На следующее утро Вася встал осунувшийся, бледный и молча принялся за работу. Чистил коровник, убрал корову, корму ей дал. Исполнял все, что приказывала Авдотья, а внутри все сильнее нарастало раздражение против матери.
Учительница не помогла. Вася вспоминал, как Авдотья чуть ли не крик подняла, каким резким и твердым был ее голос.
"В совет пойду жалиться" — налетало мгновениями решение. Потом это решение рассеивалось пред каким-то непонятным страхом.
И вот однажды, когда Вася околицами пробирался к школе, на которую так тянуло его поглядеть, он встретил отца бежавшего Гаврюшки Грихина. Он был пьян и шатался.
Это был прежде крепкий и злой мужик, широкий и плотный. Теперь он казался осунувшимся и постаревшим. В глазах его было что-то жалкое, а ноги плохо держали его вялое тело.

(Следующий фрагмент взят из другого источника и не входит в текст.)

One subsystem of GCA_010120595.1 (dienerlab/2026_strain_course), a genome-scale metabolic model of an organism or community that the file does not name: 13 reactions and 5 genes.

reaction | equation | compartment | EC | gene rule | PMID
Adenosine:phosphate alpha-D-ribosyltransferase | Phosphate + Adenosine ⇌ Adenine + Ribose 1-phosphate | cytosol | 2.4.2.1 | CP038020_1_1649 or CP038020_1_1653 | -
Deoxyadenosine:orthophosphate ribosyltransferase | Phosphate + Deoxyadenosine ⇌ Adenine + deoxyribose-1-phosphate | cytosol | 2.4.2.1 | CP038020_1_1649 or CP038020_1_1653 | -
Deoxyguanosine:orthophosphate ribosyltransferase | Phosphate + Deoxyguanosine ⇌ Guanine + deoxyribose-1-phosphate | cytosol | 2.4.2.1 | CP038020_1_1649 or CP038020_1_1653 | -
GMP:diphosphate 5-phospho-alpha-D-ribosyltransferase | PRPP + Guanine → PPi + H+ + GMP | cytosol | 2.4.2.8 | CP038020_1_1754 or CP038020_1_422 | -
guanosine:phosphate alpha-D-ribosyltransferase | Phosphate + Guanosine ⇌ Ribose 1-phosphate + Guanine | cytosol | 2.4.2.1 | CP038020_1_1649 or CP038020_1_1653 | -
inosine:phosphate alpha-D-ribosyltransferase | Phosphate + Inosine ⇌ Ribose 1-phosphate + HYXN | cytosol | 2.4.2.1 | CP038020_1_1649 or CP038020_1_1653 | -
Deoxyinosine:orthophosphate ribosyltransferase | Phosphate + Deoxyinosine ⇌ HYXN + deoxyribose-1-phosphate | cytosol | 2.4.2.1 | CP038020_1_1649 or CP038020_1_1653 | -
deoxyuridine:orthophosphate 2-deoxy-D-ribosyltransferase | Phosphate + Deoxyuridine ⇌ Uracil + deoxyribose-1-phosphate | cytosol | 2.4.2.1 | CP038020_1_1649 or CP038020_1_1653 | -
purine-nucleoside:phosphate ribosyltransferase | Phosphate + Nebularine ⇌ Ribose 1-phosphate + Purine | cytosol | 2.4.2.1 | CP038020_1_1649 or CP038020_1_1653 | -
N-Ribosylnicotinamide:orthophosphate ribosyltransferase | Phosphate + N-Ribosylnicotinamide → H+ + Ribose 1-phosphate + Nicotinamide | cytosol | 2.4.2.1 | CP038020_1_1649 or CP038020_1_1653 | -
Nicotinate D-ribonucleoside:orthophosphate ribosyltransferase | Phosphate + Nicotinate D-ribonucleoside → H+ + Ribose 1-phosphate + Niacin | cytosol | 2.4.2.1 | CP038020_1_1649 or CP038020_1_1653 | -
Xanthosine:orthophosphate ribosyltransferase | Phosphate + Xanthosine → Ribose 1-phosphate + XAN | cytosol | 2.4.2.1 | CP038020_1_1649 or CP038020_1_1653 | -
XMP:pyrophosphate phosphoribosyltransferase | PRPP + XAN → PPi + H+ + XMP | cytosol | 2.4.2.8 | CP038020_1_1871 or CP038020_1_422 | -

Subsystem: xanthine and xanthosine salvage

— Васька, ты куда идешь тута? С хлопцами что в школу не ходишь? Само время в школу. Годками враз подошел! — заплетающимся языком говорил он.
Вася, ничего не отвечая, смотрел на Грихина.
Его вдруг поразила одна мысль.
"Как же он забыл об этом в последние дни?! Он убежит от матери, как убежал Гаврюшка, и она будет плакать и жалеть его. Ишь, какой-то чудной отец Гаврюшки, и все пьяненький ходит".